● **Directions**: First find the line with "2,3-Dimethyl-5-phytylquinol <=> gamma-Tocopherol" in the entries below, then set down exactly every line through the line with "Enzyme N6-(dihydrolipoyl)lysine <=>", that line included.

● **Material to process**:
= Beginning of Section =

One subsystem of iRC1080 (opencobra/m_model_collection), a genome-scale metabolic model of an organism or community that the file does not name: 12 reactions and 11 genes.
The model file names no subsystems; reactions are grouped by the subsystem or pathway that their identifiers have in BiGG, VMH, KEGG or MetaCyc.

1. sedoheptulose-bisphosphatase, EC 3.1.3.11, 3.1.3.37
   Sedoheptulose 1,7-bisphosphate + H2O => Phosphate + Sedoheptulose 7-phosphate  (chloroplast)
   Genes: CRv4_Au5.s3.g10858.t1

2. transaldolase, EC 2.2.1.2
   Sedoheptulose 7-phosphate + D-glyceraldehyde 3-phosphate <=> D-Erythrose 4-phosphate + beta-D-Fructose 6-phosphate  (chloroplast)
   Genes: CRv4_Au5.s1.g1622.t1

3. Glucose-6-phosphate isomerase, EC 5.1.3.15, 5.3.1.9
   alpha-D-glucose 6 phosphate <=> beta-D-glucose 6-phosphate  (cytosol)
   Genes: CRv4_Au5.s3.g10657.t3

4. glucose-6-phosphate-1-dehydrogenase (g6p-B), EC 1.1.1.363, 1.1.1.49
   beta-D-glucose 6-phosphate + NADP+ => NADPH + H+ + 6-phospho-D-glucono-1,5-lactone  (cytosol)
   Genes: CRv4_Au5.s17.g7556.t1

5. glucose-6-phosphate-1-dehydrogenase (g6p-A), EC 1.1.1.49
   alpha-D-glucose 6 phosphate + NADP+ => NADPH + H+ + 6-phospho-D-glucono-1,5-lactone  (cytosol)
   Genes: CRv4_Au5.s17.g7556.t1

6. glucose 6-phosphate dehydrogenase (g6p-A), EC 1.1.1.49
   NADP+ + alpha-D-glucose 6 phosphate => H+ + NADPH + 6-phospho-D-glucono-1,5-lactone  (chloroplast)
   Genes: CRv4_Au5.s8.g15026.t1

7. 6-phosphogluconolactonase, EC 3.1.1.31
   H2O + 6-phospho-D-glucono-1,5-lactone => H+ + 6-Phospho-D-gluconate  (chloroplast)
   Genes: CRv4_Au5.s1.g1656.t1

8. 6-phosphogluconate dehydrogenase, EC 1.1.1.351, 1.1.1.44
   6-Phospho-D-gluconate + NADP+ => D-Ribulose 5-phosphate + NADPH + CO2  (chloroplast)
   Genes: CRv4_Au5.s12.g3600.t1

9. glucose 6-phosphate dehydrogenase (g6p-B), EC 1.1.1.363, 1.1.1.49
   beta-D-glucose 6-phosphate + NADP+ => H+ + NADPH + 6-phospho-D-glucono-1,5-lactone  (chloroplast)
   Genes: CRv4_Au5.s8.g15026.t1

10. Gluconokinase, EC 2.7.1.12
   D-Gluconate + ATP => H+ + 6-Phospho-D-gluconate + ADP  (chloroplast)
   Genes: CRv4_JGI3.117996.t1

11. Phosphopentosemutase, EC 5.4.2, 5.4.2.2, 5.4.2.7
   alpha-D-Ribose 1-phosphate <=> alpha-D-Ribose 5-phosphate  (chloroplast)
   Genes: CRv4_Au5.s13.g5035.t1

12. Ribose-phosphate diphosphokinase, chloroplast, EC 2.7.6.1
   alpha-D-Ribose 5-phosphate + ATP <=> H+ + 5-Phospho-alpha-D-ribose 1-diphosphate + AMP  (chloroplast)
   Genes: CRv4_Au5.s8.g15040.t1 or CRv4_Au5.s9.g15363.t1

Subsystem: Pentose phosphate pathway
[Further reactions]
L-Glutamate => L-Glutamyl-tRNA(Glu). tRNA(Glu) + L-Glutamate + ATP <=> L-Glutamyl-tRNA(Glu) + Diphosphate + AMP (R05578, EC 6.1.1.17). Catalysed by glutamyl-tRNA synthetase: gltX_1 (FMIA91_04870), gltX_2 (FMIA91_18550).
Porphobilinogen => Hydroxymethylbilane. 4 Porphobilinogen + H2O <=> Hydroxymethylbilane + 4 Ammonia (R00084, EC 2.5.1.61). Catalysed by hydroxymethylbilane synthase: hemC (FMIA91_06540).
2,5-Diamino-6-(5-phospho-D-ribosylamino)pyrimidin-4(3H)-one => 5-Amino-6-(5'-phosphoribosylamino)uracil. 2,5-Diamino-6-(5-phospho-D-ribosylamino)pyrimidin-4(3H)-one + H2O <=> 5-Amino-6-(5'-phosphoribosylamino)uracil + Ammonia (R03459, EC 3.5.4.26). Catalysed by diaminohydroxyphosphoribosylaminopyrimidine deaminase / 5-amino-6-(5-phosphoribosylamino)uracil reductase: ribD (FMIA91_04130).
5-Amino-6-(5'-phosphoribosylamino)uracil => 5-Amino-6-(5'-phospho-D-ribitylamino)uracil. 5-Amino-6-(5'-phospho-D-ribitylamino)uracil + NADP+ <=> 5-Amino-6-(5'-phosphoribosylamino)uracil + NADPH + H+ (R03458, EC 1.1.1.193). Catalysed by diaminohydroxyphosphoribosylaminopyrimidine deaminase / 5-amino-6-(5-phosphoribosylamino)uracil reductase: ribD.
5-Amino-6-(1-D-ribitylamino)uracil + L-3,4-Dihydroxybutan-2-one 4-phosphate => 6,7-Dimethyl-8-(D-ribityl)lumazine. 5-Amino-6-(1-D-ribitylamino)uracil + L-3,4-Dihydroxybutan-2-one 4-phosphate <=> 6,7-Dimethyl-8-(D-ribityl)lumazine + 2 H2O + Orthophosphate (R04457, EC 2.5.1.78). Catalysed by 6,7-dimethyl-8-ribityllumazine synthase: ribE (FMIA91_04160).
L-Tyrosine => Iminoglycine. L-Tyrosine + S-Adenosyl-L-methionine + Reduced acceptor <=> Iminoglycine + 4-Cresol + 5'-Deoxyadenosine + L-Methionine + Acceptor (R10246, EC 4.1.99.19). Catalysed by 2-iminoacetate synthase: hydG (FMIA91_14140).
Demethylmenaquinol => Menaquinol. Demethylmenaquinol + S-Adenosyl-L-methionine <=> Menaquinol + S-Adenosyl-L-homocysteine (R09736, EC 2.1.1.163). Catalysed by demethylmenaquinone methyltransferase / 2-methoxy-6-polyprenyl-1,4-benzoquinol methylase: ubiE (FMIA91_13010).
2-Methoxy-6-all-trans-polyprenyl-1,4-benzoquinol => 5-Methoxy-2-methyl-3-(all-trans-polyprenyl)benzene-1,4-diol. S-Adenosyl-L-methionine + 2-Methoxy-6-all-trans-polyprenyl-1,4-benzoquinol <=> S-Adenosyl-L-homocysteine + 5-Methoxy-2-methyl-3-(all-trans-polyprenyl)benzene-1,4-diol (R09737, EC 2.1.1.201). Catalysed by demethylmenaquinone methyltransferase / 2-methoxy-6-polyprenyl-1,4-benzoquinol methylase: ubiE.
Cob(II)yrinate a,c diamide => Adenosyl cobyrinate a,c diamide. 2 ATP + 2 Cob(II)yrinate a,c diamide + [Reduced NADPH---hemoprotein reductase] <=> 2 Triphosphate + 2 Adenosyl cobyrinate a,c diamide + [Oxidized NADPH---hemoprotein reductase] (R12184, EC 2.5.1.17). Catalysed by cob(I)alamin adenosyltransferase: cobO (FMIA91_10330).
7,8-Dihydroneopterin => 6-(Hydroxymethyl)-7,8-dihydropterin. 7,8-Dihydroneopterin <=> Glycolaldehyde + 6-(Hydroxymethyl)-7,8-dihydropterin (R03504, EC 4.1.2.25). Catalysed by 7,8-dihydroneopterin aldolase/epimerase/oxygenase: folB (FMIA91_07180).
6-(Hydroxymethyl)-7,8-dihydropterin => Dihydropteroate. 6-(Hydroxymethyl)-7,8-dihydropterin + 4-Aminobenzoate <=> Dihydropteroate + H2O (R03066, EC 2.5.1.15). Catalysed by dihydropteroate synthase: folP (FMIA91_18270).
6-Hydroxymethyl-7,8-dihydropterin diphosphate => Dihydropteroate. 6-Hydroxymethyl-7,8-dihydropterin diphosphate + 4-Aminobenzoate <=> Diphosphate + Dihydropteroate (R03067, EC 2.5.1.15). Catalysed by dihydropteroate synthase: folP.
3-Methyl-2-oxobutanoic acid => 2-Dehydropantoate. 5,10-Methylenetetrahydrofolate + 3-Methyl-2-oxobutanoic acid + H2O <=> Tetrahydrofolate + 2-Dehydropantoate (R01226, EC 2.1.2.11). Catalysed by 3-methyl-2-oxobutanoate hydroxymethyltransferase: panB (FMIA91_16390).
Pantetheine 4'-phosphate => Dephospho-CoA. ATP + Pantetheine 4'-phosphate <=> Diphosphate + Dephospho-CoA (R03035, EC 2.7.7.3). Catalysed by pantetheine-phosphate adenylyltransferase: coaD (FMIA91_08720).
L-Glutamine => Carbamoyl phosphate. 2 ATP + L-Glutamine + HCO3- + H2O <=> 2 ADP + Orthophosphate + L-Glutamate + Carbamoyl phosphate (R00575, EC 6.3.5.5). Catalysed by carbamoyl-phosphate synthase small subunit: carA (FMIA91_19540).
Carbamoyl phosphate => N-Carbamoyl-L-aspartate. Carbamoyl phosphate + L-Aspartate <=> Orthophosphate + N-Carbamoyl-L-aspartate (R01397, EC 2.1.3.2). Catalysed by aspartate carbamoyltransferase catalytic subunit: pyrB (FMIA91_14810); aspartate carbamoyltransferase regulatory subunit: pyrI (FMIA91_14800).
(S)-Dihydroorotate => Orotate. (S)-Dihydroorotate + NAD+ <=> Orotate + H+ + NADH (R01869, EC 1.3.1.14). Catalysed by dihydroorotate dehydrogenase electron transfer subunit: FMIA91_14780.
Orotate + 5-Phospho-alpha-D-ribose 1-diphosphate => Orotidine 5'-phosphate. Orotidine 5'-phosphate + Diphosphate <=> Orotate + 5-Phospho-alpha-D-ribose 1-diphosphate (R01870, EC 2.4.2.10). Catalysed by orotate phosphoribosyltransferase: pyrE (FMIA91_14830).
Orotidine 5'-phosphate => UMP. Orotidine 5'-phosphate <=> UMP + CO2 (R00965, EC 4.1.1.23). Catalysed by orotidine-5'-phosphate decarboxylase: pyrF (FMIA91_14820).
Dethiobiotin => Biotin. Dethiobiotin + Sulfur donor + 2 S-Adenosyl-L-methionine + 2 e- + 2 H+ <=> Biotin + 2 L-Methionine + 2 5'-Deoxyadenosine (R01078, EC 2.8.1.6). Catalysed by biotin synthase: hydE (FMIA91_08430).
(R)-Pantoate + beta-Alanine => Pantothenate. ATP + (R)-Pantoate + beta-Alanine <=> AMP + Diphosphate + Pantothenate (R02473, EC 6.3.2.1). Catalysed by pantoate--beta-alanine ligase: panC (FMIA91_16400).
Dephospho-CoA => CoA. ATP + Dephospho-CoA <=> ADP + CoA (R00130, EC 2.7.1.24). Catalysed by dephospho-CoA kinase: coaE (FMIA91_00460).
5,10-Methylenetetrahydrofolate <=> 5,10-Methenyltetrahydrofolate. 5,10-Methylenetetrahydrofolate + NADP+ <=> 5,10-Methenyltetrahydrofolate + NADPH (R01220, EC 1.5.1.5). Catalysed by methylenetetrahydrofolate dehydrogenase (NADP+) / methenyltetrahydrofolate cyclohydrolase: folD (FMIA91_10270).
5,10-Methenyltetrahydrofolate <=> 10-Formyltetrahydrofolate. 5,10-Methenyltetrahydrofolate + H2O <=> 10-Formyltetrahydrofolate + H+ (R01655, EC 3.5.4.9). Catalysed by methylenetetrahydrofolate dehydrogenase (NADP+) / methenyltetrahydrofolate cyclohydrolase: folD.
D-Ribose 5-phosphate + D-Glyceraldehyde 3-phosphate + L-Glutamine => Pyridoxal phosphate. D-Ribose 5-phosphate + D-Glyceraldehyde 3-phosphate + L-Glutamine <=> Pyridoxal phosphate + L-Glutamate + 3 H2O + Orthophosphate (R10089, EC 4.3.3.6). Catalysed by pyridoxal 5'-phosphate synthase pdxS subunit: pdxS (FMIA91_18350); pyridoxal 5'-phosphate synthase pdxT subunit: pdxT (FMIA91_18340).
2,3-Dimethyl-5-phytylquinol <=> gamma-Tocopherol (R07502, EC 5.5.1.24). Catalysed by tocopherol cyclase: FMIA91_17140.
2-Methyl-6-phytylquinol <=> delta-Tocopherol (R07503, EC 5.5.1.24). Catalysed by tocopherol cyclase: FMIA91_17140.
GTP => 7,8-Dihydroneopterin 3'-triphosphate. GTP + H2O <=> 7,8-Dihydroneopterin 3'-triphosphate + Formate (R00424, EC 3.5.4.16). Catalysed by GTP cyclohydrolase IA: folE (FMIA91_03510).
Enzyme N6-(dihydrolipoyl)lysine <=> Enzyme N6-(lipoyl)lysine. Enzyme N6-(dihydrolipoyl)lysine + NAD+ <=> Enzyme N6-(lipoyl)lysine + NADH + H+ (R07618, EC 1.8.1.4). Catalysed by dihydrolipoyl dehydrogenase: lpdA (FMIA91_10980).
L-Methionine => S-Adenosyl-L-methionine. Orthophosphate + Diphosphate + S-Adenosyl-L-methionine <=> ATP + L-Methionine + H2O (R00177, EC 2.5.1.6). Catalysed by S-adenosylmethionine synthetase: metK (FMIA91_03570).
Cob(I)alamin => Cobamide coenzyme. ATP + Cob(I)alamin <=> Triphosphate + Cobamide coenzyme (R01492, EC 2.5.1.17). Catalysed by cob(I)alamin adenosyltransferase: cobO.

= End of Section =

● **Solved exercise**:
2,3-Dimethyl-5-phytylquinol <=> gamma-Tocopherol (R07502, EC 5.5.1.24). Catalysed by tocopherol cyclase: FMIA91_17140.
2-Methyl-6-phytylquinol <=> delta-Tocopherol (R07503, EC 5.5.1.24). Catalysed by tocopherol cyclase: FMIA91_17140.
GTP => 7,8-Dihydroneopterin 3'-triphosphate. GTP + H2O <=> 7,8-Dihydroneopterin 3'-triphosphate + Formate (R00424, EC 3.5.4.16). Catalysed by GTP cyclohydrolase IA: folE (FMIA91_03510).
Enzyme N6-(dihydrolipoyl)lysine <=> Enzyme N6-(lipoyl)lysine. Enzyme N6-(dihydrolipoyl)lysine + NAD+ <=> Enzyme N6-(lipoyl)lysine + NADH + H+ (R07618, EC 1.8.1.4). Catalysed by dihydrolipoyl dehydrogenase: lpdA (FMIA91_10980).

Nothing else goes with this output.